Diesel più caro della benzina: l’effetto della nuova Legge di Bilancio

Dal 1° gennaio 2026, fare il pieno di diesel costa più che uno di benzina. Una situazione che non si vedeva da tre anni, frutto delle modifiche fiscali introdotte dalla nuova Legge di Bilancio: l’aumento delle accise sul gasolio e la riduzione di quelle sulla benzina hanno invertito i prezzi dei carburanti.

Il prezzo medio nazionale del diesel nella mattina del 5 gennaio è di 1,666 euro al litro, contro 1,650 euro al litro della benzina. Un’inversione che ricorda i tempi immediatamente successivi alla crisi dei prezzi del 2023, scatenata dall’invasione russa dell’Ucraina. Grazie al taglio dell’accisa, la benzina scende al livello più basso dal dicembre 2022.


Pedaggi autostradali: scattano gli adeguamenti

Anche i pedaggi aumentano. Per la maggior parte delle tratte l’incremento sarà dell’1,5%, in linea con l’inflazione. Alcune tratte, come Concessioni del Tirreno (A10 e A12), Ivrea-Torino-Piacenza (A5 e A21) e Strada dei Parchi (A24-A25 e diramazioni), non subiranno variazioni.
Incrementi specifici: Salerno-Pompei-Napoli +1,925%, Autostrada del Brennero +1,46% (in attesa della nuova concessione).


Sigarette e tabacco: rincari in arrivo

La legge di Bilancio prevede un aumento progressivo delle accise sui tabacchi per il triennio 2026-2028:

  • 2026: +15 centesimi a pacchetto
  • 2027: +25 centesimi
  • 2028: +40 centesimi

Gli aumenti riguarderanno anche le sigarette elettroniche, incidendo sul costo complessivo del tabacco.


Altri rincari per cittadini e consumatori

  • Imposta di soggiorno: i comuni potranno aumentarla fino a 2 euro a notte; nei territori vicini ai Giochi Olimpici Milano-Cortina 2026, l’incremento massimo sarà di 5 euro.
  • Assicurazioni auto: l’aliquota sulle polizze accessorie sale al 12,5%.
  • Pacchi da Paesi extra-UE sotto i 150 €: scatta un contributo di 2 euro.
  • Transazioni finanziarie: la Tobin tax raddoppia dallo 0,2% allo 0,4%.

Cosa resta invariato

Non tutte le novità sono aumenti: alcune misure sono sospese o rinviate.

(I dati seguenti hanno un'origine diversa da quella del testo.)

IMP biosynthesis via de novo pathway in Buchnera aphidicola subsp. Acyrthosiphon pisum (strain APS) (Acyrthosiphon pisum symbiotic bacterium)

Class: Purine metabolism

Sub-pathway: 5-amino-1-(5-phospho-D-ribosyl)imidazole-4-carboxamide from 5-amino-1-(5-phospho-D-ribosyl)imidazole-4-carboxylate
Step 2 of 2: Adenylosuccinate lyase, gene purB (BU263), UniProt P57351, EC 4.3.2.2
  N(6)-(1,2-dicarboxyethyl)-AMP => fumarate + AMP [RHEA:16853]
  (2S)-2-[5-amino-1-(5-phospho-beta-D-ribosyl)imidazole-4-carboxamido]succinate => 5-amino-1-(5-phospho-beta-D-ribosyl)imidazole-4-carboxamide + fumarate [RHEA:23920]

Sub-pathway: 5-formamido-1-(5-phospho-D-ribosyl)imidazole-4-carboxamide from 5-amino-1-(5-phospho-D-ribosyl)imidazole-4-carboxamide (10-formyl THF route)
Step 1 of 1: Bifunctional purine biosynthesis protein PurH, gene purH (BU031), UniProt P57143, EC 2.1.2.3, 3.5.4.10
  (6R)-10-formyltetrahydrofolate + 5-amino-1-(5-phospho-beta-D-ribosyl)imidazole-4-carboxamide = 5-formamido-1-(5-phospho-D-ribosyl)imidazole-4-carboxamide + (6S)-5,6,7,8-tetrahydrofolate [RHEA:22192]
  IMP + H2O = 5-formamido-1-(5-phospho-D-ribosyl)imidazole-4-carboxamide [RHEA:18445]
  Evidence for the pathway: by sequence model

Sub-pathway: IMP from 5-formamido-1-(5-phospho-D-ribosyl)imidazole-4-carboxamide
Step 1 of 1: Bifunctional purine biosynthesis protein PurH, gene purH (BU031), UniProt P57143, EC 2.1.2.3, 3.5.4.10
  (6R)-10-formyltetrahydrofolate + 5-amino-1-(5-phospho-beta-D-ribosyl)imidazole-4-carboxamide = 5-formamido-1-(5-phospho-D-ribosyl)imidazole-4-carboxamide + (6S)-5,6,7,8-tetrahydrofolate [RHEA:22192]
  IMP + H2O = 5-formamido-1-(5-phospho-D-ribosyl)imidazole-4-carboxamide [RHEA:18445]
  Evidence for the pathway: by sequence model
AMP biosynthesis via de novo pathway in Monosiga brevicollis (Choanoflagellate)

Class: Purine metabolism

Sub-pathway: AMP from IMP
Step 1 of 2: Adenylosuccinate synthetase, gene 20027, UniProt A9UTP3, EC 6.3.4.4
  IMP + L-aspartate + GTP = N(6)-(1,2-dicarboxyethyl)-AMP + GDP + phosphate + 2 H(+) [RHEA:15753]
  Cofactors: Mg(2+)
  Location: Cytoplasm
  Evidence for the pathway: by sequence model
Pathway: XMP biosynthesis via salvage pathway
Organism: Sinorhizobium medicae (strain WSM419) (Ensifer medicae)

Class: Purine metabolism

Sub-pathway: XMP from xanthine
Step 1 of 1: Xanthine-guanine phosphoribosyltransferase, gene gpt (Smed_1386), UniProt A6U9A2, EC 2.4.2.-, 2.4.2.22
  guanine + 5-phospho-alpha-D-ribose 1-diphosphate => GMP + diphosphate [RHEA:25424]
  xanthine + 5-phospho-alpha-D-ribose 1-diphosphate => XMP + diphosphate [RHEA:10800]
  hypoxanthine + 5-phospho-alpha-D-ribose 1-diphosphate => IMP + diphosphate [RHEA:17973]
  Cofactors: Mg(2+)
  Location: Cell inner membrane; Peripheral membrane protein
  Evidence for the pathway: by sequence model
AMP biosynthesis via de novo pathway in Caulobacter vibrioides (strain ATCC 19089 / CIP 103742 / CB 15) (Caulobacter crescentus)

Class: Purine metabolism

Sub-pathway: AMP from IMP
Step 1 of 2: Adenylosuccinate synthetase, gene purA (CC_3103), UniProt Q9A3U9, EC 6.3.4.4
  IMP + L-aspartate + GTP = N(6)-(1,2-dicarboxyethyl)-AMP + GDP + phosphate + 2 H(+) [RHEA:15753]
  Cofactors: Mg(2+)
  Location: Cytoplasm
  Evidence for the pathway: by sequence model
AMP biosynthesis via de novo pathway in Synechococcus sp. (strain ATCC 27144 / PCC 6301 / SAUG 1402/1) (Anacystis nidulans)

Class: Purine metabolism

Sub-pathway: AMP from IMP
Step 1 of 2: Adenylosuccinate synthetase, gene purA (syc1696_d), UniProt Q5N1D4, EC 6.3.4.4
  IMP + L-aspartate + GTP = N(6)-(1,2-dicarboxyethyl)-AMP + GDP + phosphate + 2 H(+) [RHEA:15753]
  Cofactors: Mg(2+)
  Location: Cytoplasm
  Function: Plays an important role in the de novo pathway of purine nucleotide biosynthesis. Catalyzes the first committed step in the biosynthesis of AMP from IMP.
  Evidence for the pathway: by sequence model
Organism: Alcanivorax borkumensis (strain ATCC 700651 / DSM 11573 / NCIMB 13689 / SK2)

Sub-pathway: GMP from XMP (L-Gln route)
Step 1 of 1: GMP synthase [glutamine-hydrolyzing], gene guaA (ABO_1850), UniProt Q0VNF0, EC 6.3.5.2
  XMP + L-glutamine + ATP + H2O = GMP + L-glutamate + AMP + diphosphate + 2 H(+) [RHEA:11680]
  Function: Catalyzes the synthesis of GMP from XMP.
  Evidence for the pathway: by sequence model

Pathway: GMP biosynthesis (purine metabolism) in Alcanivorax borkumensis (strain ATCC 700651 / DSM 11573 / NCIMB 13689 / SK2).
Pathway: urate degradation
Organism: Macaca fascicularis (Crab-eating macaque) (Cynomolgus monkey)

Class: Purine metabolism

Sub-pathway: (S)-allantoin from urate
Step 1 of 3: Uricase, gene UOX, UniProt Q8MHW6, EC 1.7.3.3
  urate + O2 + H2O = 5-hydroxyisourate + H2O2 [RHEA:21368]
  Location: Peroxisome
  Function: Catalyzes the oxidation of uric acid to 5-hydroxyisourate, which is further processed to form (S)-allantoin.
AMP biosynthesis via de novo pathway in Clostridium botulinum (strain Langeland / NCTC 10281 / Type F)

Class: Purine metabolism

Sub-pathway: AMP from IMP
Step 1 of 2: Adenylosuccinate synthetase, gene purA (CLI_3861), UniProt A7GJL2, EC 6.3.4.4
  IMP + L-aspartate + GTP = N(6)-(1,2-dicarboxyethyl)-AMP + GDP + phosphate + 2 H(+) [RHEA:15753]
  Cofactors: Mg(2+)
  Location: Cytoplasm
  Evidence for the pathway: by sequence model
Pathway: IMP biosynthesis via de novo pathway
Organism: Cytophaga hutchinsonii (strain ATCC 33406 / DSM 1761 / CIP 103989 / NBRC 15051 / NCIMB 9469 / D465)

Class: Purine metabolism

Sub-pathway: 5-amino-1-(5-phospho-D-ribosyl)imidazole-4-carboxamide from 5-amino-1-(5-phospho-D-ribosyl)imidazole-4-carboxylate
Step 1 of 2: Phosphoribosylaminoimidazole-succinocarboxamide synthase, gene purC (CHU_1912), UniProt Q11TT6, EC 6.3.2.6
  5-amino-1-(5-phospho-D-ribosyl)imidazole-4-carboxylate + L-aspartate + ATP = (2S)-2-[5-amino-1-(5-phospho-beta-D-ribosyl)imidazole-4-carboxamido]succinate + ADP + phosphate + 2 H(+) [RHEA:22628]
  Evidence for the pathway: by sequence model
Organism: Haemophilus influenzae (strain PittEE)

Sub-pathway: AMP from IMP
Step 1 of 2: Adenylosuccinate synthetase, gene purA (CGSHiEE_05830), UniProt A5UCM6, EC 6.3.4.4
  IMP + L-aspartate + GTP = N(6)-(1,2-dicarboxyethyl)-AMP + GDP + phosphate + 2 H(+) [RHEA:15753]
  Cofactors: Mg(2+)
  Location: Cytoplasm
  Function: Plays an important role in the de novo pathway of purine nucleotide biosynthesis. Catalyzes the first committed step in the biosynthesis of AMP from IMP.
  Evidence for the pathway: by sequence model

Pathway: AMP biosynthesis via de novo pathway (purine metabolism) in Haemophilus influenzae (strain PittEE).
GMP biosynthesis in Marinobacter nauticus (strain ATCC 700491 / DSM 11845 / VT8) (Marinobacter aquaeolei)

Class: Purine metabolism

Sub-pathway: GMP from XMP (L-Gln route)
Step 1 of 1: GMP synthase [glutamine-hydrolyzing], gene guaA (Maqu_1727), UniProt A1U1E2, EC 6.3.5.2
  XMP + L-glutamine + ATP + H2O = GMP + L-glutamate + AMP + diphosphate + 2 H(+) [RHEA:11680]
  Function: Catalyzes the synthesis of GMP from XMP.
  Evidence for the pathway: by sequence model
Organism: Aeropyrum pernix (strain ATCC 700893 / DSM 11879 / JCM 9820 / NBRC 100138 / K1)

Sub-pathway: GMP from XMP (L-Gln route)
Step 1 of 1: GMP synthase [glutamine-hydrolyzing], gene guaA (APE_2452), UniProt Q9Y933, EC 6.3.5.2
  XMP + L-glutamine + ATP + H2O = GMP + L-glutamate + AMP + diphosphate + 2 H(+) [RHEA:11680]
  Function: Catalyzes the synthesis of GMP from XMP.

Pathway: GMP biosynthesis (purine metabolism) in Aeropyrum pernix (strain ATCC 700893 / DSM 11879 / JCM 9820 / NBRC 100138 / K1).
IMP biosynthesis via de novo pathway in Streptococcus pneumoniae (strain Hungary19A-6)

Class: Purine metabolism

Sub-pathway: 5-amino-1-(5-phospho-D-ribosyl)imidazole from N(2)-formyl-N(1)-(5-phospho-D-ribosyl)glycinamide
Step 2 of 2: Phosphoribosylformylglycinamidine cyclo-ligase, gene purM (SPH_0154), UniProt B1I7V5, EC 6.3.3.1
  2-formamido-N(1)-(5-O-phospho-beta-D-ribosyl)acetamidine + ATP = 5-amino-1-(5-phospho-beta-D-ribosyl)imidazole + ADP + phosphate + H(+) [RHEA:23032]
  Location: Cytoplasm
  Evidence for the pathway: by sequence model

Sub-pathway: 5-amino-1-(5-phospho-D-ribosyl)imidazole-4-carboxamide from 5-amino-1-(5-phospho-D-ribosyl)imidazole-4-carboxylate
Step 1 of 2: Phosphoribosylaminoimidazole-succinocarboxamide synthase, gene purC (SPH_0150), UniProt B1I7V1, EC 6.3.2.6
  5-amino-1-(5-phospho-D-ribosyl)imidazole-4-carboxylate + L-aspartate + ATP = (2S)-2-[5-amino-1-(5-phospho-beta-D-ribosyl)imidazole-4-carboxamido]succinate + ADP + phosphate + 2 H(+) [RHEA:22628]
  Evidence for the pathway: by sequence model

Sub-pathway: 5-formamido-1-(5-phospho-D-ribosyl)imidazole-4-carboxamide from 5-amino-1-(5-phospho-D-ribosyl)imidazole-4-carboxamide (10-formyl THF route)
Step 1 of 1: Bifunctional purine biosynthesis protein PurH, gene purH (SPH_0157), UniProt B1I7V8, EC 2.1.2.3, 3.5.4.10
  (6R)-10-formyltetrahydrofolate + 5-amino-1-(5-phospho-beta-D-ribosyl)imidazole-4-carboxamide = 5-formamido-1-(5-phospho-D-ribosyl)imidazole-4-carboxamide + (6S)-5,6,7,8-tetrahydrofolate [RHEA:22192]
  IMP + H2O = 5-formamido-1-(5-phospho-D-ribosyl)imidazole-4-carboxamide [RHEA:18445]
  Evidence for the pathway: by sequence model

Sub-pathway: IMP from 5-formamido-1-(5-phospho-D-ribosyl)imidazole-4-carboxamide
Step 1 of 1: Bifunctional purine biosynthesis protein PurH, gene purH (SPH_0157), UniProt B1I7V8, EC 2.1.2.3, 3.5.4.10
  (6R)-10-formyltetrahydrofolate + 5-amino-1-(5-phospho-beta-D-ribosyl)imidazole-4-carboxamide = 5-formamido-1-(5-phospho-D-ribosyl)imidazole-4-carboxamide + (6S)-5,6,7,8-tetrahydrofolate [RHEA:22192]
  IMP + H2O = 5-formamido-1-(5-phospho-D-ribosyl)imidazole-4-carboxamide [RHEA:18445]
  Evidence for the pathway: by sequence model
7-cyano-7-deazaguanine biosynthesis in Escherichia coli (strain SE11)

Class: Purine metabolism

Member: 7-cyano-7-deazaguanine synthase, gene queC (ECSE_0470), UniProt B6HZQ1, EC 6.3.4.20
  7-carboxy-7-carbaguanine + NH4(+) + 2 ATP => 7-cyano-7-carbaguanine + 2 AMP + 2 diphosphate + 2 H(+) [RHEA:27982]
  7-carboxy-7-carbaguanine + ATP + H(+) => 7-carboxyadenylyl-7-carbaguanine + diphosphate [RHEA:85175]
  7-carboxyadenylyl-7-carbaguanine + NH4(+) => 7-amido-7-carbaguanine + AMP + 2 H(+) [RHEA:85179]
  7-amido-7-carbaguanine + ATP => 7-iminomethyladenylyl-7-carbaguanine + diphosphate [RHEA:85183]
  7-iminomethyladenylyl-7-carbaguanine => 7-cyano-7-carbaguanine + AMP + H(+) [RHEA:85187]
  Cofactors: Zn(2+)
  Evidence for the pathway: by sequence model
AMP biosynthesis via de novo pathway in Rhizobium johnstonii (strain DSM 114642 / LMG 32736 / 3841) (Rhizobium leguminosarum bv. viciae)

Class: Purine metabolism

Sub-pathway: AMP from IMP
Step 1 of 2: Adenylosuccinate synthetase, gene purA (RL3768), UniProt Q1MCS2, EC 6.3.4.4
  IMP + L-aspartate + GTP = N(6)-(1,2-dicarboxyethyl)-AMP + GDP + phosphate + 2 H(+) [RHEA:15753]
  Cofactors: Mg(2+)
  Location: Cytoplasm
  Function: Plays an important role in the de novo pathway of purine nucleotide biosynthesis. Catalyzes the first committed step in the biosynthesis of AMP from IMP.
  Evidence for the pathway: by sequence model
Pathway: IMP biosynthesis via salvage pathway
Organism: Streptococcus thermophilus (strain CNRZ 1066)

Class: Purine metabolism

Sub-pathway: IMP from hypoxanthine
Step 1 of 1: Hypoxanthine-guanine phosphoribosyltransferase, gene hpt (str0011), UniProt Q5M216, EC 2.4.2.8
  hypoxanthine + 5-phospho-alpha-D-ribose 1-diphosphate => IMP + diphosphate [RHEA:17973]
  guanine + 5-phospho-alpha-D-ribose 1-diphosphate => GMP + diphosphate [RHEA:25424]
  Cofactors: Mg(2+)
  Location: Cytoplasm
  Function: Purine salvage pathway enzyme that catalyzes the transfer of the ribosyl-5-phosphate group from 5-phospho-alpha-D-ribose 1-diphosphate (PRPP) to the N9 position of the 6-oxopurines hypoxanthine and guanine to form the corresponding ribonucleotides IMP (inosine 5'-monophosphate) and GMP (guanosine 5'-monophosphate), with the release of PPi.
  Evidence for the pathway: by similarity
Pathway: 7-cyano-7-deazaguanine biosynthesis
Organism: Aliarcobacter butzleri (strain RM4018) (Arcobacter butzleri)

Class: Purine metabolism

Member: 7-cyano-7-deazaguanine synthase, gene queC (Abu_2061), UniProt A8EWF5, EC 6.3.4.20
  7-carboxy-7-carbaguanine + NH4(+) + 2 ATP => 7-cyano-7-carbaguanine + 2 AMP + 2 diphosphate + 2 H(+) [RHEA:27982]
  7-carboxy-7-carbaguanine + ATP + H(+) => 7-carboxyadenylyl-7-carbaguanine + diphosphate [RHEA:85175]
  7-carboxyadenylyl-7-carbaguanine + NH4(+) => 7-amido-7-carbaguanine + AMP + 2 H(+) [RHEA:85179]
  7-amido-7-carbaguanine + ATP => 7-iminomethyladenylyl-7-carbaguanine + diphosphate [RHEA:85183]
  7-iminomethyladenylyl-7-carbaguanine => 7-cyano-7-carbaguanine + AMP + H(+) [RHEA:85187]
  Cofactors: Zn(2+)
  Function: Catalyzes the ATP-dependent conversion of 7-carboxy-7-deazaguanine (CDG) to 7-cyano-7-deazaguanine (preQ(0)).
  Evidence for the pathway: by sequence model
GMP biosynthesis in Escherichia coli (strain SE11)

Class: Purine metabolism

Sub-pathway: GMP from XMP (L-Gln route)
Step 1 of 1: GMP synthase [glutamine-hydrolyzing], gene guaA (ECSE_2793), UniProt B6I579, EC 6.3.5.2
  XMP + L-glutamine + ATP + H2O = GMP + L-glutamate + AMP + diphosphate + 2 H(+) [RHEA:11680]
  Evidence for the pathway: by sequence model
Pathway: 7-cyano-7-deazaguanine biosynthesis
Organism: Brucella suis biovar 1 (strain 1330)

Class: Purine metabolism

Member: 7-cyano-7-deazaguanine synthase, gene queC (BR1972), UniProt Q8FYB3, EC 6.3.4.20
  7-carboxy-7-carbaguanine + NH4(+) + 2 ATP => 7-cyano-7-carbaguanine + 2 AMP + 2 diphosphate + 2 H(+) [RHEA:27982]
  7-carboxy-7-carbaguanine + ATP + H(+) => 7-carboxyadenylyl-7-carbaguanine + diphosphate [RHEA:85175]
  7-carboxyadenylyl-7-carbaguanine + NH4(+) => 7-amido-7-carbaguanine + AMP + 2 H(+) [RHEA:85179]
  7-amido-7-carbaguanine + ATP => 7-iminomethyladenylyl-7-carbaguanine + diphosphate [RHEA:85183]
  7-iminomethyladenylyl-7-carbaguanine => 7-cyano-7-carbaguanine + AMP + H(+) [RHEA:85187]
  Cofactors: Zn(2+)
  Evidence for the pathway: by sequence model
Organism: Methanobrevibacter smithii (strain ATCC 35061 / DSM 861 / OCM 144 / PS)

Sub-pathway: AMP from IMP
Step 1 of 2: Adenylosuccinate synthetase, gene purA (Msm_1468), UniProt A5UN95, EC 6.3.4.4
  IMP + L-aspartate + GTP = N(6)-(1,2-dicarboxyethyl)-AMP + GDP + phosphate + 2 H(+) [RHEA:15753]
  Cofactors: Mg(2+)
  Location: Cytoplasm
  Evidence for the pathway: by sequence model

Pathway: AMP biosynthesis via de novo pathway (purine metabolism) in Methanobrevibacter smithii (strain ATCC 35061 / DSM 861 / OCM 144 / PS).
YSP3 (SGD:S000005529)
GO-CAM causal activity model. Organism: Saccharomyces cerevisiae S288C.

Annotated activities:
- YSP3 acts in protein catabolic process in the vacuole [PMID 12455710]
- YSP3 has serine-type endopeptidase activity [PMID 12455710]
Other statements:
- YSP3 (located in endoplasmic reticulum) [PMID 26928762]
- YSP3 (located in fungal-type vacuole lumen) [PMID 17651441]
Caption: (A) (Left) A generic pathway consisting of system inputs (I); upstream and downstream mediators (black bars); a core network; and outputs (O). (Middle) The mitogen-activated protein kinase (MAPK) cascade mediates a myriad of growth factor signals and elicits, sometimes opposing responses in a cell-type specific manner. (Right) The p53 network responds to a variety of cell stresses and elicits an appropriate course of gene expression that mitigates uncontrolled proliferation. (B) The RB-E2F switch, partitioned into four modules: Sensor (cyan edges); repression (R, red); negative feedback (NFB, purple); and positive feedback (PFB, green). This pathway performs at least three dynamic tasks in response to growth signals. (C) Algorithmic approach to search parameter space. (D) Calculating tension. Given a network, solution sets of parameters able to generate each dynamic (A and B) are identified. Tension between tasks (TAB) is defined as the weighted sum of the log-ratio of median parameter values.
Paper: Tension and Robustness in Multitasking Cellular Networks. Jeffrey V. Wong, et al. PLoS Comput Biol. 2012 Apr;8(4):e1002491. PMC3343128, F1
Pathway figure: Tension and Robustness in Multitasking Cellular Networks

  • Multe stradali: nessun aumento per tutto il 2026, grazie al decreto Milleproroghe.
  • Tassa aeroportuale Emilia-Romagna: esente a Rimini, Forlì e Parma.
  • Sugar e plastic tax: rinviate al 1° gennaio 2027.

💡 In breve:
Il 2026 inizia con diesel più caro della benzina, pedaggi e tabacchi in aumento e nuove imposte su pacchi e transazioni finanziarie. Restano però sospese alcune tasse e aumenti, alleggerendo il carico sui cittadini in attesa di eventuali ulteriori rincari.